▶ [Work item] Go through the listing below and list every line with "galactopyranose".

▶ [Source records]

Pathway: Amino sugar and nucleotide sugar metabolism - Streptococcus rubneri
KEGG pathway srun00520
Organism: Streptococcus rubneri (Prokaryotes > Bacteria > Bacilli > Streptococcus)
Only part of this genome's gene assignments is listed here.
Class: Metabolism > Glycan biosynthesis and metabolism

[UDP-MurNAc biosynthesis, Fru-6P => UDP-MurNAc (module M00995, complete in this genome)]
Step 1: D-Fructose 6-phosphate => D-Glucosamine 6-phosphate. L-Glutamine + D-Fructose 6-phosphate <=> L-Glutamate + D-Glucosamine 6-phosphate (R00768, EC 2.6.1.16). Catalysed by glutamine---fructose-6-phosphate transaminase (isomerizing): glmS (LPB404_02360).
Step 2: D-Glucosamine 6-phosphate <=> alpha-D-Glucosamine 1-phosphate. alpha-D-Glucosamine 1-phosphate <=> D-Glucosamine 6-phosphate (R02060, EC 5.4.2.10). Catalysed by phosphoglucosamine mutase: glmM (LPB404_04360).
Step 3: alpha-D-Glucosamine 1-phosphate => N-Acetyl-alpha-D-glucosamine 1-phosphate. Acetyl-CoA + alpha-D-Glucosamine 1-phosphate <=> CoA + N-Acetyl-alpha-D-glucosamine 1-phosphate (R05332, EC 2.3.1.157). Catalysed by bifunctional UDP-N-acetylglucosamine pyrophosphorylase / glucosamine-1-phosphate N-acetyltransferase: glmU (LPB404_03870).
Step 4: N-Acetyl-alpha-D-glucosamine 1-phosphate => UDP-N-acetyl-alpha-D-glucosamine. UTP + N-Acetyl-alpha-D-glucosamine 1-phosphate <=> Diphosphate + UDP-N-acetyl-alpha-D-glucosamine (R00416, EC 2.7.7.23). Catalysed by bifunctional UDP-N-acetylglucosamine pyrophosphorylase / glucosamine-1-phosphate N-acetyltransferase: glmU.
Step 5: UDP-N-acetyl-alpha-D-glucosamine => UDP-N-acetyl-3-(1-carboxyvinyl)-D-glucosamine. Phosphoenolpyruvate + UDP-N-acetyl-alpha-D-glucosamine <=> UDP-N-acetyl-3-(1-carboxyvinyl)-D-glucosamine + Orthophosphate (R00660, EC 2.5.1.7). Catalysed by UDP-N-acetylglucosamine 1-carboxyvinyltransferase: murA (LPB404_04290), LPB404_06530.
Step 6: UDP-N-acetyl-3-(1-carboxyvinyl)-D-glucosamine => UDP-N-acetylmuramate. UDP-N-acetylmuramate + NAD+ <=> UDP-N-acetyl-3-(1-carboxyvinyl)-D-glucosamine + NADH + H+ (R03191, EC 1.3.1.98). Catalysed by UDP-N-acetylmuramate dehydrogenase: murB (LPB404_06745). Alternatively: UDP-N-acetylmuramate + NADP+ <=> UDP-N-acetyl-3-(1-carboxyvinyl)-D-glucosamine + NADPH + H+ (R03192, EC 1.3.1.98). Catalysed by UDP-N-acetylmuramate dehydrogenase: murB.

[UDP-Glc biosynthesis, Glc => UDP-Glc (module M00549, complete in this genome)]
Step 1: alpha-D-Glucose => alpha-D-Glucose 6-phosphate. ATP + alpha-D-Glucose <=> ADP + alpha-D-Glucose 6-phosphate (R01786, EC 2.7.1.2). Catalysed by glucokinase: LPB404_05910.
Step 2: alpha-D-Glucose 6-phosphate <=> D-Glucose 1-phosphate. D-Glucose 1-phosphate <=> alpha-D-Glucose 6-phosphate (R00959, EC 5.4.2.2). Catalysed by phosphoglucomutase: LPB404_05460.
Step 3: D-Glucose 1-phosphate <=> UDP-glucose. UTP + D-Glucose 1-phosphate <=> Diphosphate + UDP-glucose (R00289, EC 2.7.7.9). Catalysed by UTP--glucose-1-phosphate uridylyltransferase: galU (LPB404_00065), galU (LPB404_09775).

[UDP-Gal biosynthesis, Gal => UDP-Gal (module M00554, complete in this genome)]
Step 1: alpha-D-Galactose => alpha-D-Galactose 1-phosphate. ATP + alpha-D-Galactose <=> ADP + alpha-D-Galactose 1-phosphate (R01092, EC 2.7.1.6). Catalysed by galactokinase: LPB404_04675.
Step 2: alpha-D-Galactose 1-phosphate <=> UDP-alpha-D-galactose. UDP-glucose + alpha-D-Galactose 1-phosphate <=> D-Glucose 1-phosphate + UDP-alpha-D-galactose (R00955, EC 2.7.7.12). Catalysed by UDPglucose--hexose-1-phosphate uridylyltransferase: galT (LPB404_04680).

[UDP-Galf biosynthesis, UDP-Glc => UDP-Galf (module M01004, complete in this genome)]
Step 1: UDP-glucose <=> UDP-alpha-D-galactose (R00291, EC 5.1.3.2). Catalysed by UDP-glucose 4-epimerase: galE (LPB404_04685).
Step 2: UDP-alpha-D-galactose <=> UDP-alpha-D-galactofuranose (R00505, EC 5.4.99.9). Catalysed by UDP-galactopyranose mutase: glf (LPB404_00330).

[Further reactions]
* D-Fructose 6-phosphate <=> D-Mannose 6-phosphate. D-Mannose 6-phosphate <=> D-Fructose 6-phosphate (R00772, EC 5.3.1.8). Catalysed by mannose-6-phosphate isomerase: manA (LPB404_08645).
* D-Glucosamine 6-phosphate => D-Fructose 6-phosphate. D-Glucosamine 6-phosphate + H2O <=> D-Fructose 6-phosphate + Ammonia (R00765, EC 3.5.99.6). Catalysed by glucosamine-6-phosphate deaminase: LPB404_04135.
* UDP-N-acetyl-alpha-D-glucosamine <=> UDP-N-acetyl-D-mannosamine (R00420, EC 5.1.3.14). Catalysed by UDP-N-acetylglucosamine 2-epimerase (non-hydrolysing): wecB (LPB404_00360).
* N-Acetyl-D-mannosamine 6-phosphate <=> N-Acetyl-D-glucosamine 6-phosphate. N-Acetyl-D-glucosamine 6-phosphate <=> N-Acetyl-D-mannosamine 6-phosphate (R02087, EC 5.1.3.9). Catalysed by N-acylglucosamine-6-phosphate 2-epimerase: LPB404_01230.
* N-Acetyl-D-glucosamine 6-phosphate => D-Glucosamine 6-phosphate. N-Acetyl-D-glucosamine 6-phosphate + H2O <=> D-Glucosamine 6-phosphate + Acetate (R02059, EC 3.5.1.25). Catalysed by N-acetylglucosamine-6-phosphate deacetylase: nagA (LPB404_03000).
* Chitobiose => N-Acetyl-D-glucosamine. Chitobiose + H2O <=> 2 N-Acetyl-D-glucosamine (R00022, EC 3.2.1.52). Catalysed by hexosaminidase: LPB404_01835.
* alpha-D-Glucose 6-phosphate <=> beta-D-Fructose 6-phosphate (R02740, EC 5.3.1.9). Catalysed by glucose-6-phosphate isomerase: LPB404_00155.
* alpha-D-Glucose 6-phosphate <=> D-Fructose 6-phosphate (R13199, EC 5.3.1.9). Catalysed by glucose-6-phosphate isomerase: LPB404_00155.
* D-Glucose 1-phosphate <=> ADP-glucose. ATP + D-Glucose 1-phosphate <=> Diphosphate + ADP-glucose (R00948, EC 2.7.7.27). Catalysed by glucose-1-phosphate adenylyltransferase: LPB404_04225, glgD (LPB404_04230).
* D-Glucose 1-phosphate => dTDP-glucose. dTTP + D-Glucose 1-phosphate <=> Diphosphate + dTDP-glucose (R02328, EC 2.7.7.24). Catalysed by glucose-1-phosphate thymidylyltransferase: rfbA (LPB404_04860).
* UDP-L-arabinose <=> UDP-L-arabinofuranose (R09009, EC 5.4.99.9). Catalysed by UDP-galactopyranose mutase: glf.
* D-Mannose => D-Mannose 6-phosphate. Protein N(pi)-phospho-L-histidine + D-Mannose <=> Protein histidine + D-Mannose 6-phosphate (R02630, EC 2.7.1.191). Catalysed by mannose PTS system EIIA component: LPB404_01150; mannose PTS system EIIAB component: LPB404_02900.
* D-Fructose => D-Fructose 6-phosphate. ATP + D-Fructose <=> ADP + D-Fructose 6-phosphate (R00760, EC 2.7.1.4). Catalysed by fructokinase: LPB404_08665.
* N-Acetyl-D-galactosamine => N-Acetyl-D-galactosamine 6-phosphate. N-Acetyl-D-galactosamine + Protein N(pi)-phospho-L-histidine <=> N-Acetyl-D-galactosamine 6-phosphate + Protein histidine (R08366, EC 2.7.1.-). Catalysed by N-acetylgalactosamine PTS system EIIA component: LPB404_02025.
* D-Galactosamine => D-Galactosamine 6-phosphate. D-Galactosamine + Protein N(pi)-phospho-L-histidine <=> D-Galactosamine 6-phosphate + Protein histidine (R08367, EC 2.7.1.-). Catalysed by N-acetylgalactosamine PTS system EIIA component: LPB404_02025.

[Modules complete in this genome]
* UDP-Glc biosynthesis, Glc => UDP-Glc (M00549)
* UDP-Gal biosynthesis, Gal => UDP-Gal (M00554)
* UDP-GlcNAc biosynthesis, prokaryotes, Fru-6P => UDP-GlcNAc (M00909)
* UDP-MurNAc biosynthesis, Fru-6P => UDP-MurNAc (M00995)
* UDP-Galf biosynthesis, UDP-Glc => UDP-Galf (M01004)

▶ [Answer to this task]
Step 2: UDP-alpha-D-galactose <=> UDP-alpha-D-galactofuranose (R00505, EC 5.4.99.9). Catalysed by UDP-galactopyranose mutase: glf (LPB404_00330).
* UDP-L-arabinose <=> UDP-L-arabinofuranose (R09009, EC 5.4.99.9). Catalysed by UDP-galactopyranose mutase: glf.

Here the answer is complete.